Cream of Broccoli Soup
Description
Get your daily dose of sulforaphane, as one study calls it a “promising natural molecule for cancer prevention and treatment.”
Phytochemicals like sulforaphane are antioxidants that cancel out free radicals. Free radicals are tiny particles that weaken and damage healthy cells. They form in your body because of pollution, UV rays, food additives and preservatives, and even through natural processes like digestion. It also reduces inflammation.
Ingredients
Scale
- 1 medium onion, chopped
- 4 cloves fresh garlic, chopped
- 1 8 oz. white button mushrooms, roughly chopped
- 6 c good vegetable stock
- 4 c fresh/frozen broccoli, roughly chopped
- Salt and pepper to taste
- ½ tsp dried thyme
- ½ fresh squeezed lemon
Topping:
- ½ c cooked quinoa
- ¼ c pepitos (pumpkin seeds)
- 1 tbsp tamari
- 1 tbsp pure maple syrup
- 1 tbsp miso paste
- 1 tbsp sriracha
- 1 tbsp avocado/olive oil
Instructions
- Chop onion, garlic and mushrooms. On Medium Heat inca large dutch oven/soup stock pan, add the 2 tablespoons olive oil. When hot, add the roughly chopped mushrooms, cover for 3 minutes or until the water is released.
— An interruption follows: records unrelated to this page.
Glycine, serine and threonine metabolism in an organism or community that the file does not name
Subsystem of 1114 (emmaatlls/git_repository_emma), a genome-scale metabolic model of an organism or community that the file does not name. It holds 3 reactions and 5 genes.
The model file names no subsystems; reactions are grouped by the subsystem or pathway that their identifiers have in BiGG, VMH, KEGG or MetaCyc.

1. Betaine-aldehyde dehydrogenase (BETALDHx), EC 1.2.1.8
   Betaine aldehyde + H2O + Nicotinamide adenine dinucleotide -> Glycine betaine + 2 H+ + Nicotinamide adenine dinucleotide - reduced  (cytosol)
   Genes: OCMEHE_03002 or OCMEHE_03128
   Rhea 15305, 15306; KEGG R02565; MetaNetX MNXR96237

2. Glycine-cleavage complex (GCCa), EC 1.4.4.2
   Glycine + H+ + Lipoylprotein S2X -> S Aminomethyldihydrolipoylprotein CH6NS2X + CO2  (cytosol)
   Genes: OCMEHE_00214 or OCMEHE_00216
   KEGG R03425; MetaNetX MNXR100067

3. 2-Oxobutanoate dehydrogenase, cytosolic (OBDHc)
   2-Oxobutanoate + Coenzyme A + Nicotinamide adenine dinucleotide -> CO2 + Nicotinamide adenine dinucleotide - reduced + Propanoyl-CoA  (cytosol)
   Genes: OCMEHE_02156
   Rhea 33223, 33224; MetaNetX MNXR102133
AGORA2 Kluyvera cryocrescens L2: Starch and sucrose metabolism
Organism: Kluyvera cryocrescens L2
18 reactions and 17 genes.
Reactions are grouped by the subsystem they have in other AGORA2 strains.

- Maltose + maltotriose => D-glucose + Maltotetraose in the cytoplasm. Amylomaltase (maltotriose) (EC 2.4.1.25), encoded by KP80_RS06820. MetaNetX MNXR94163.
- H2O + alpha-Methyl-D-glucoside <=> D-glucose + methanol in the cytoplasm. beta-glucosidase (methyl-alpha-D-glucoside) (EC 3.2.1.21), encoded by KP80_RS02760 or KP80_RS20495 or KP80_RS00750 or KP80_RS15840. MetaNetX MNXR94312.
- H2O + beta-Methylglucoside <=> D-glucose + methanol in the cytoplasm. beta-glucosidase (EC 3.2.1.21), encoded by KP80_RS15840 or KP80_RS00750 or KP80_RS20495 or KP80_RS02760. MetaNetX MNXR94313.
- Maltose + Maltotetraose => D-glucose + maltopentaose in the cytoplasm. Amylomaltase (maltotetraose) (EC 2.4.1.25), encoded by KP80_RS06820. MetaNetX MNXR94164.
- Maltose + maltopentaose => D-glucose + Maltohexaose in the cytoplasm. Amylomaltase (maltopentaose) (EC 2.4.1.25), encoded by KP80_RS06820. MetaNetX MNXR94165.
- Maltose + Maltohexaose => D-glucose + maltoheptaose in the cytoplasm. Amylomaltase (maltohexaose) (EC 2.4.1.25), encoded by KP80_RS06820. MetaNetX MNXR94166.
- maltoheptaose + phosphate <=> D-Glucose 1-phosphate + Maltohexaose in the cytoplasm. Maltodextrin phosphorylase (maltoheptaose) (EC 2.4.1.1), encoded by KP80_RS06825. MetaNetX MNXR39736.
- maltopentaose + phosphate <=> D-Glucose 1-phosphate + Maltotetraose in the cytoplasm. Maltodextrin phosphorylase (maltopentaose) (EC 2.4.1.1), encoded by KP80_RS06825. MetaNetX MNXR83380.
- Maltohexaose + phosphate <=> D-Glucose 1-phosphate + maltopentaose in the cytoplasm. Maltodextrin phosphorylase (maltohexaose) (EC 2.4.1.1), encoded by KP80_RS06825. MetaNetX MNXR39735.
- cellobiose + H2O => 2 D-glucose in the cytoplasm. 1,4-beta-D-Glucan glucohydrolase (EC 3.2.1.21), encoded by KP80_RS02760 or KP80_RS20495 or KP80_RS00750 or KP80_RS15840. MetaNetX MNXR6106.
- H2O + Sucrose 6-phosphate => D-Fructose + D-Glucose 6-phosphate in the cytoplasm. beta-fructofuranosidase (EC 3.2.1.26), encoded by KP80_RS13795. MetaNetX MNXR82862.
- ADP alpha-D-glucoside(2-) => ADP + Glycogen + H+ in the cytoplasm. glycogen synthase (ADPGlc) (EC 2.4.1.21), encoded by KP80_RS06865. MetaNetX MNXR80378.
- Glycogen + phosphate => D-Glucose 1-phosphate in the cytoplasm. glycogen phosphorylase, encoded by KP80_RS06825 or KP80_RS06860. MetaNetX MNXR93939.
- H2O + Maltose => 2 D-glucose in the cytoplasm. Alpha-Glucosidase (EC 3.2.1.20), encoded by KP80_RS13890 or KP80_RS12180. KEGG R00028; MetaNetX MNXR101350.
- H2O + Maltose 6-phosphate => D-Glucose 6-phosphate + D-glucose in the cytoplasm. maltose-6-phosphate hydrolase (EC 3.2.1.122), encoded by KP80_RS15800 or KP80_RS03945. MetaNetX MNXR93691.
- Acetyl-CoA + Maltose <=> Acetyl-maltose + CoA in the cytoplasm. maltose O-acetyltransferase (EC 2.3.1.79), encoded by KP80_RS11765. MetaNetX MNXR3392.
- H2O + alpha,alpha-Trehalose 6-phosphate => D-Glucose 6-phosphate + D-glucose in the cytoplasm. trehalose-6-phosphate hydrolase (EC 3.2.1.93), encoded by KP80_RS11220 or KP80_RS04645. MetaNetX MNXR93690.
- H2O + UDPglucose => D-Glucose 1-phosphate + 2 H+ + UMP in the cytoplasm. UDPglucose Pyrophosphohydrolase (EC 3.6.1.45, 3.6.1.8, 3.6.1.9), encoded by KP80_RS11660. KEGG R00287; MetaNetX MNXR105070.

Genes: KP80_RS06820, KP80_RS02760, KP80_RS20495, KP80_RS00750, KP80_RS15840, KP80_RS13795, KP80_RS06825, KP80_RS06860, KP80_RS06865, KP80_RS13890, KP80_RS12180, KP80_RS15800, KP80_RS03945, KP80_RS11765, KP80_RS11220, KP80_RS04645, KP80_RS11660
Pathway: Alanine, aspartate and glutamate metabolism - Rhodococcus sp. PAMC28705
KEGG pathway rhpm00250
Organism: Rhodococcus sp. PAMC28705 (Prokaryotes > Bacteria > Actinomycetota > Rhodococcus)
Only part of this genome's gene assignments is listed here.
Class: Metabolism > Amino acid metabolism

Reactions
- L-Glutamate <=> Ammonia + 2-Oxoglutarate. L-Glutamate + NADP+ + H2O <=> 2-Oxoglutarate + Ammonia + NADPH + H+ (R00248, EC 1.4.1.13). Catalysed by glutamate synthase (NADPH) large chain: gltB (E5769_03925); glutamate synthase (NADPH) small chain: E5769_03930.
- L-Glutamine + 2-Oxoglutarate => L-Glutamate. 2 L-Glutamate + NADP+ <=> L-Glutamine + 2-Oxoglutarate + NADPH + H+ (R00114, EC 1.4.1.13). Catalysed by glutamate synthase (NADPH) large chain: gltB; glutamate synthase (NADPH) small chain: E5769_03930.
- L-Glutamate => L-Glutamine. ATP + L-Glutamate + Ammonia <=> ADP + Orthophosphate + L-Glutamine (R00253, EC 6.3.1.2). Catalysed by glutamine synthetase: glnA (E5769_16140), glnA (E5769_16170).
- L-Glutamine => Ammonia + L-Glutamate. L-Glutamine + H2O <=> L-Glutamate + Ammonia (R00256, EC 3.5.1.2, 6.3.5.5). Catalysed by glutaminase: glsA (E5769_12850); carbamoyl-phosphate synthase large subunit: carB (E5769_13290); phosphoribosylformylglycinamidine synthase subunit PurQ / glutaminase: purQ (E5769_07660).
- L-Glutamine => Carbamoyl phosphate. 2 ATP + L-Glutamine + HCO3- + H2O <=> 2 ADP + Orthophosphate + L-Glutamate + Carbamoyl phosphate (R00575, EC 6.3.5.5). Catalysed by carbamoyl-phosphate synthase large subunit: carB.
- L-Glutamine => D-Glucosamine 6-phosphate. L-Glutamine + D-Fructose 6-phosphate <=> L-Glutamate + D-Glucosamine 6-phosphate (R00768, EC 2.6.1.16). Catalysed by glutamine---fructose-6-phosphate transaminase (isomerizing): glmS (E5769_10135).
- L-Aspartate <=> L-Asparagine. ATP + L-Aspartate + L-Glutamine + H2O <=> AMP + Diphosphate + L-Asparagine + L-Glutamate (R00578, EC 6.3.5.4). Catalysed by asparagine synthase (glutamine-hydrolysing): asnB (E5769_16050).
- N-(L-Arginino)succinate => Fumarate. N-(L-Arginino)succinate <=> Fumarate + L-Arginine (R01086, EC 4.3.2.1). Catalysed by argininosuccinate lyase: argH (E5769_15075).
Complex Alcohol Metabolism in an organism or community that the file does not name
Subsystem of iCTH664 (maranasgroup/iCTH669), a genome-scale metabolic model of an organism or community that the file does not name. It holds 5 reactions and 2 genes.
The model file names no subsystems; reactions are grouped by the subsystem or pathway that their identifiers have in BiGG, VMH, KEGG or MetaCyc.

1. Aldehyde dehydrogenase isobutyl alcohol NAD, EC 1.1.1.1, 1.2.1.57
   2 methylpropanal c + H plus c + NADH_c → Isobutyl alcohol c + NAD_c  (cytosol)
   Genes: GenBank_iron__containing_alcohol_dehydrogenase_Clo1313_1798

2. Aldehyde dehydrogenase isobutyl alcohol NADP, EC 1.1.1.1, 1.2.1.57
   2 methylpropanal c + H plus c + NADPH_c → Isobutyl alcohol c + NADP_c  (cytosol)
   Genes: GenBank_iron__containing_alcohol_dehydrogenase_Clo1313_1798

3. Isobutyryl-coA reductase (NADH), EC 4.1.1.72
   3MOP_c + H plus c → 2 Methylbutanal c + CO2_c  (cytosol)

4. Aldehyde dehydrogenase 2 methylbutanol NAD, EC 1.1.1.1, 1.1.1.2
   2 Methylbutanal c + H plus c + NADH_c → 2 methyl 1 butanol c + NAD_c  (cytosol)
   Genes: GenBank_hypothetical_protein_Clo1313_1805

5. 4 Methyl 2 oxopentanoate decarboxylase, EC 4.1.1.1
   4MOP_c + H plus c → 3 Methylbutanal c + CO2_c  (cytosol)

Genes: GenBank_iron__containing_alcohol_dehydrogenase_Clo1313_1798, GenBank_hypothetical_protein_Clo1313_1805
Biosynthesis of amino acids - Planktothrix agardhii
KEGG pathway pagh01230
Organism: Planktothrix agardhii (Prokaryotes > Bacteria > Cyanobacteriota > Planktothrix)
Only part of this genome's gene assignments is listed here.
Class: Pathway map

[Valine/isoleucine biosynthesis, pyruvate => valine / 2-oxobutanoate => isoleucine (module M00019, complete in this genome)]
1. Pyruvate => (S)-2-Acetolactate. (S)-2-Acetolactate + CO2 <=> 2 Pyruvate (R00226, EC 2.2.1.6). Catalysed by acetolactate synthase I/II/III large subunit: ilvX (NIES204_15390), NIES204_22100; acetolactate synthase I/III small subunit: ilvN (NIES204_23190).
2. (S)-2-Acetolactate <=> 3-Hydroxy-3-methyl-2-oxobutanoic acid (R05071, EC 1.1.1.86). Catalysed by ketol-acid reductoisomerase: NIES204_04710.
3. 3-Hydroxy-3-methyl-2-oxobutanoic acid => (R)-2,3-Dihydroxy-3-methylbutanoate. (R)-2,3-Dihydroxy-3-methylbutanoate + NADP+ <=> 3-Hydroxy-3-methyl-2-oxobutanoic acid + NADPH + H+ (R04440, EC 1.1.1.86). Catalysed by ketol-acid reductoisomerase: NIES204_04710.
Alternative to steps 2-3: (S)-2-Acetolactate => (R)-2,3-Dihydroxy-3-methylbutanoate. (R)-2,3-Dihydroxy-3-methylbutanoate + NADP+ <=> (S)-2-Acetolactate + NADPH + H+ (R04439, EC 1.1.1.86). Catalysed by ketol-acid reductoisomerase: NIES204_04710.
4. (R)-2,3-Dihydroxy-3-methylbutanoate => 3-Methyl-2-oxobutanoic acid. (R)-2,3-Dihydroxy-3-methylbutanoate <=> 3-Methyl-2-oxobutanoic acid + H2O (R04441, EC 4.2.1.9). Catalysed by dihydroxy-acid dehydratase: NIES204_37570.
5. 3-Methyl-2-oxobutanoic acid <=> L-Valine. L-Valine + 2-Oxoglutarate <=> 3-Methyl-2-oxobutanoic acid + L-Glutamate (R01214, EC 2.6.1.42). Catalysed by branched-chain amino acid aminotransferase: NIES204_35930.
6. New starting compound: 2-Oxobutanoate => (S)-2-Aceto-2-hydroxybutanoate. Pyruvate + 2-Oxobutanoate <=> (S)-2-Aceto-2-hydroxybutanoate + CO2 (R08648, EC 2.2.1.6). Catalysed by acetolactate synthase I/II/III large subunit: ilvX, NIES204_22100; acetolactate synthase I/III small subunit: ilvN.
7. (S)-2-Aceto-2-hydroxybutanoate <=> (R)-3-Hydroxy-3-methyl-2-oxopentanoate (R05069, EC 1.1.1.86). Catalysed by ketol-acid reductoisomerase: NIES204_04710.
8. (R)-3-Hydroxy-3-methyl-2-oxopentanoate => (R)-2,3-Dihydroxy-3-methylpentanoate. (R)-2,3-Dihydroxy-3-methylpentanoate + NADP+ <=> (R)-3-Hydroxy-3-methyl-2-oxopentanoate + NADPH + H+ (R05068, EC 1.1.1.86). Catalysed by ketol-acid reductoisomerase: NIES204_04710.
9. (R)-2,3-Dihydroxy-3-methylpentanoate => (S)-3-Methyl-2-oxopentanoic acid. (R)-2,3-Dihydroxy-3-methylpentanoate <=> (S)-3-Methyl-2-oxopentanoic acid + H2O (R05070, EC 4.2.1.9). Catalysed by dihydroxy-acid dehydratase: NIES204_37570.
10. (S)-3-Methyl-2-oxopentanoic acid <=> L-Isoleucine. L-Isoleucine + 2-Oxoglutarate <=> (S)-3-Methyl-2-oxopentanoic acid + L-Glutamate (R02199, EC 2.6.1.42). Catalysed by branched-chain amino acid aminotransferase: NIES204_35930.
Pantothenate and CoA biosynthesis
- 2-Dehydropantoate ⇌ 3-Methyl-2-oxobutanoate + Formaldehyde in the cytosol. 2-dehydropantoate formaldehyde-lyase (3-methyl-2-oxobutanoate-forming) (EC 2.1.2.11, 4.1.2.12), no gene assigned.

Benzoate degradation
- Coenzyme A + 3-Oxoadipyl-CoA → Acetyl-CoA + Succinyl-CoA in the cytosol. 3-oxoadipyl-CoA thiolase (EC 2.3.1.16, 2.3.1.174), no gene assigned.
- 4-Carboxymuconolactone + H+ → 5-Oxo-4,5-dihydrofuran-2-acetate + CO2 in the cytosol. 4 carboxymuconolactone decarboxylase (EC 4.1.1.44), encoded by k141_6_20.

Aminosugars metabolism
- N-Acetyl-D-glucosamine 6-phosphate ⇌ N-Acetyl-D-glucosamine 1-phosphate in the cytosol. Phosphoacetylglucosamine mutase (EC 5.4.2.3), encoded by k141_4_44.

Riboflavin metabolism
- FMN C17H19N4O9P + H2O → Phosphate + Riboflavin C17H20N4O6 in the cytosol. Acid phosphatase (FMN) (EC 3.1.3.102, 3.1.3.2), encoded by k141_26_278 or k141_28_90.
- 2 5 Diamino 6 hydroxy 4 5 phosphoribosylamino pyrimidine + H2O + H+ → 5-Amino-6-(5'-phosphoribosylamino)uracil + Ammonium in the cytosol. Diaminohydroxyphosphoribosylaminopyrimidine deaminase, encoded by k141_26_260.

Selenoamino acid metabolism
- O-Acetyl-L-serine + Selenide → Acetate + Selenocysteine in the cytosol. O3-Acetyl-L-serine acetate-lyase (adding hydrogen sulfide), cytosol (EC 2.5.1.47), encoded by k141_26_189.
- Nicotinamide adenine dinucleotide phosphate - reduced + Selenocysteine → L-Alanine + Nicotinamide adenine dinucleotide phosphate + Selenide in the cytosol. Selenocysteine lyase (nadph), encoded by k141_6_169.

Lysine biosynthesis
- L-Glutamate + N-Acetyl-L-2-amino-6-oxopimelate ⇌ 2-Oxoglutarate + N6-Acetyl-LL-2,6-diaminoheptanedioate in the cytosol. E N-acetyl-L,L-diaminopimelate aminotransferase (EC 2.6.1.-), encoded by k141_28_26.
- H2O + N6-Acetyl-LL-2,6-diaminoheptanedioate ⇌ LL-2,6-Diaminoheptanedioate + Acetate in the cytosol. N-acetyl-L,L-diaminopimelate deacetylase (EC 3.5.1.47), encoded by k141_28_89.

Nucleotides
- DAMP + DATP ⇌ 2 DADP in the cytosol. Adenylate kinase (d form), encoded by k141_19_45.
- ADPglucose + H2O → AMP + D-Glucose 1-phosphate + 2 H+ in the cytosol. ADPglucose diphosphatase (EC 3.6.1.13, 3.6.1.21, 3.6.1.9), encoded by k141_6_257.

Amino acid metabolism: Cysteine and Methionine metabolism
- O Acetyl L homoserine + Hydrogen sulfide → Acetate + L-Homocysteine + H+ in the cytosol. O-aceytlhomoserine thiol lyase, encoded by k141_26_257 or k141_26_70.

IMP Biosynthesis
- 5-amino-1-(5-phospho-D-ribosyl)imidazole + CO2 ⇌ 5-amino-1-(5-phospho-D-ribosyl)imidazole-4-carboxylate + H+ in the cytosol. Phosphoribosylaminoimidazole carboxylase (EC 4.1.1.21), encoded by k141_26_160 or k141_26_161 or (k141_26_160 and k141_26_161).

Stickland Reaction
- (S)-3-Methyl-2-oxopentanoate + L-Glutamate ⇌ 2-Oxoglutarate + L-Isoleucine in the cytosol. Branched-chain-amino-acid transaminase, encoded by k141_14_80 or k141_6_136.
- 2-Oxoglutarate + D-Alanine ⇌ D-Glutamate + Pyruvate in the cytosol. D-alanine transaminase (EC 2.6.1.21), encoded by k141_7_85.

Glycerolipid metabolism
- D-Glyceraldehyde + H+ + Nicotinamide adenine dinucleotide phosphate - reduced ⇌ Glycerol + Nicotinamide adenine dinucleotide phosphate in the cytosol. Alcohol dehydrogenase  glycerol  NADP (EC 1.1.1.2, 1.1.1.21, 1.1.1.372, 1.1.1.72), encoded by k141_19_68 or k141_20_196 or k141_26_275 or k141_6_1 or k141_7_8.
- ATP + Dihydroxyacetone → ADP + Dihydroxyacetone phosphate + H+ in the cytosol. Dihydroxyacetone kinase (EC 2.7.1.29), encoded by k141_24_22.

Other Amino Acid Metabolism
- Acetamide + H2O → Acetate + Ammonium in the cytosol. Amidase (EC 3.5.1.4), encoded by k141_7_63.
- Choline + Nicotinamide adenine dinucleotide → Betaine aldehyde + H+ + Nicotinamide adenine dinucleotide - reduced in the cytosol. Choline dehydrogenase (EC 1.1.1.1), encoded by k141_19_68 or k141_26_275.

Phenylalanine, tyrosine and tryptophan biosynthesis
- Chorismate + Ammonium → Anthranilate + H2O + H+ + Pyruvate in the cytosol. Anthranilate synthase 2 (EC 4.1.3.27), encoded by k141_14_118 or k141_6_91 or (k141_14_118 and k141_6_91).

Cofactor and Prosthetic Group Biosynthesis, Pantothenate and CoA Biosynthesis
- ATP + H+ + Pantetheine 4'-phosphate → Dephospho-CoA + Diphosphate in the cytosol. ATP:pantetheine-4'-phosphate adenylyltransferase (EC 2.7.7.3), encoded by k141_19_161.

Alanine, aspartate and glutamate metabolism
- L-Aspartate + H+ → L-Alanine + CO2 in the cytosol. Aspartate 4-decarboxylase (EC 4.1.1.12), encoded by k141_25_12.

Cell Envelope Biosynthesis, Cellulose Metabolism
- Cellobiose + H2O → 2 D-Glucose in the periplasm. Beta glucosidase  periplasmic, encoded by k141_25_37.

Cellulose Metabolism
- Cellobiose + Phosphate ⇌ D-Glucose 1-phosphate + D-Glucose in the cytosol. Cellobiose phosphorylase (EC 2.4.1.20), encoded by k141_26_235.

Carbon metabolism
- Carbon monoxide + 2 Oxidized ferredoxin + H2O ⇌ CO2 + 2 Reduced ferredoxin + 2 H+ in the cytosol. MNXR26399, no gene assigned.

Heavy Metal Tolerance
- Copper [cytosol] + H+ [periplasm] + Potassium [periplasm] → Copper [periplasm] + H+ [cytosol] + Potassium [cytosol]. Copper  Cu2  transport out via proton antiport  periplasm, encoded by k141_20_143.

Membrane bioenergetics
- 2 H+ [cytosol] + Menaquinol 7 [cytosol] + 0.5 O2 [cytosol] → H2O [cytosol] + 2 H+ [extracellular space] + Menaquinone 7 [cytosol]. Menaquinol oxidase  71 protons, encoded by k141_7_20.

One carbon pool by folate
- 7,8-Dihydrofolate + H+ + Nicotinamide adenine dinucleotide - reduced → Nicotinamide adenine dinucleotide + 5,6,7,8-Tetrahydrofolate in the cytosol. Dihydrofolate reductase (NAD+) (EC 1.5.1.3), encoded by k141_26_280.
- S Aminomethyldihydrolipoylprotein CH6NS2X + 5,6,7,8-Tetrahydrofolate → Dihydrolipolprotein H2S2X + 5,10-Methylenetetrahydrofolate + Ammonium in the cytosol. Glycine cleavage complex (EC 2.1.2.10), encoded by k141_8_1.

Alternate Carbon, Ascorbate and Aldarate Metabolism
- 2,5-diketo-D-gluconate + H+ + Nicotinamide adenine dinucleotide phosphate - reduced → 2-Dehydro-D-gluconate + Nicotinamide adenine dinucleotide phosphate in the cytosol. 2 5 diketo D gluconate reductase, encoded by k141_20_196.

NAD Metabolism
- Deamino-NAD+ + H2O → AMP + 2 H+ + Nicotinate D-ribonucleotide in the cytosol. Deamino-NAD+ nucleotidohydrolase (EC 3.6.1.22, 3.6.1.9), encoded by k141_8_3.
- ATP + Deamino-NAD+ + L-Glutamine + H2O → AMP + L-Glutamate + H+ + Nicotinamide adenine dinucleotide + Diphosphate in the cytosol. Nicotinate-mononucleotide adenylyltransferase (EC 6.3.5.1), encoded by k141_28_88.

Pyrimidine catabolism
- 5,6-dihydrouracil + Nicotinamide adenine dinucleotide phosphate ⇌ H+ + Nicotinamide adenine dinucleotide phosphate - reduced + Uracil in the cytosol. Dihydrouracil dehydrogenase (NADP) (EC 1.3.1.2), encoded by k141_6_115 or (k141_14_98 and k141_6_115).

Methionine Salvage
- 2,3-diketo-5-methylthio-1-phosphopentane + H2O → 1,2-Dihydroxy-5-(methylthio)pent-1-en-3-one + Phosphate in the cytosol. Enolase-phosphatase E1 (EC 3.1.3.77), no gene assigned.

Fatty Acid Degradation
- ATP + Coenzyme A + Tetradecanoate (n-C14:0) → AMP + Diphosphate + Tetradecanoyl-CoA (n-C14:0CoA) in the cytosol. Fatty acid  CoA ligase  tetradecanoate, encoded by k141_6_101 or k141_6_106 or k141_6_158 or k141_7_21.
- (R)-3-Hydroxybutyryl-CoA + H2O → (R)-3-Hydroxybutanoate + Coenzyme A + H+ in the cytosol. R hydroxy acyl CoA thioesterase  C40, encoded by k141_26_264.

Transport, solvent extrusion
- Formaldehyde [cytosol] + H+ [periplasm] → Formaldehyde [periplasm] + H+ [cytosol]. Formaldehyde extrusion  pp, encoded by k141_20_158.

- Uncover and let the mushrooms brown just a bit, adding 1 tsp of salt and ¼ tsp ground pepper.
- Add the chopped garlic and onions and cook for 3 minutes, covered.
- Add dried thyme and chopped broccoli, 4. broth and cover.
- Cook over medium heat until soft boil and then reduce heat to simmer for 20 minutes or until broccoli is soft.
- Add to high speed blender in 2 portions. Blend on high until smooth and creamy. Add both portions back to pot and taste for seasoning. Add burst of fresh lemon.
- Make topping~ add all ingredients and spread into thin layer on parchment paper on a cookie sheet. Bake for 20 min in 350 oven or until lightly golden. Let sit and cool.
- Serve bowls of soup with topping, crunchy sourdough bread and nice salad for comforting and healthy meal.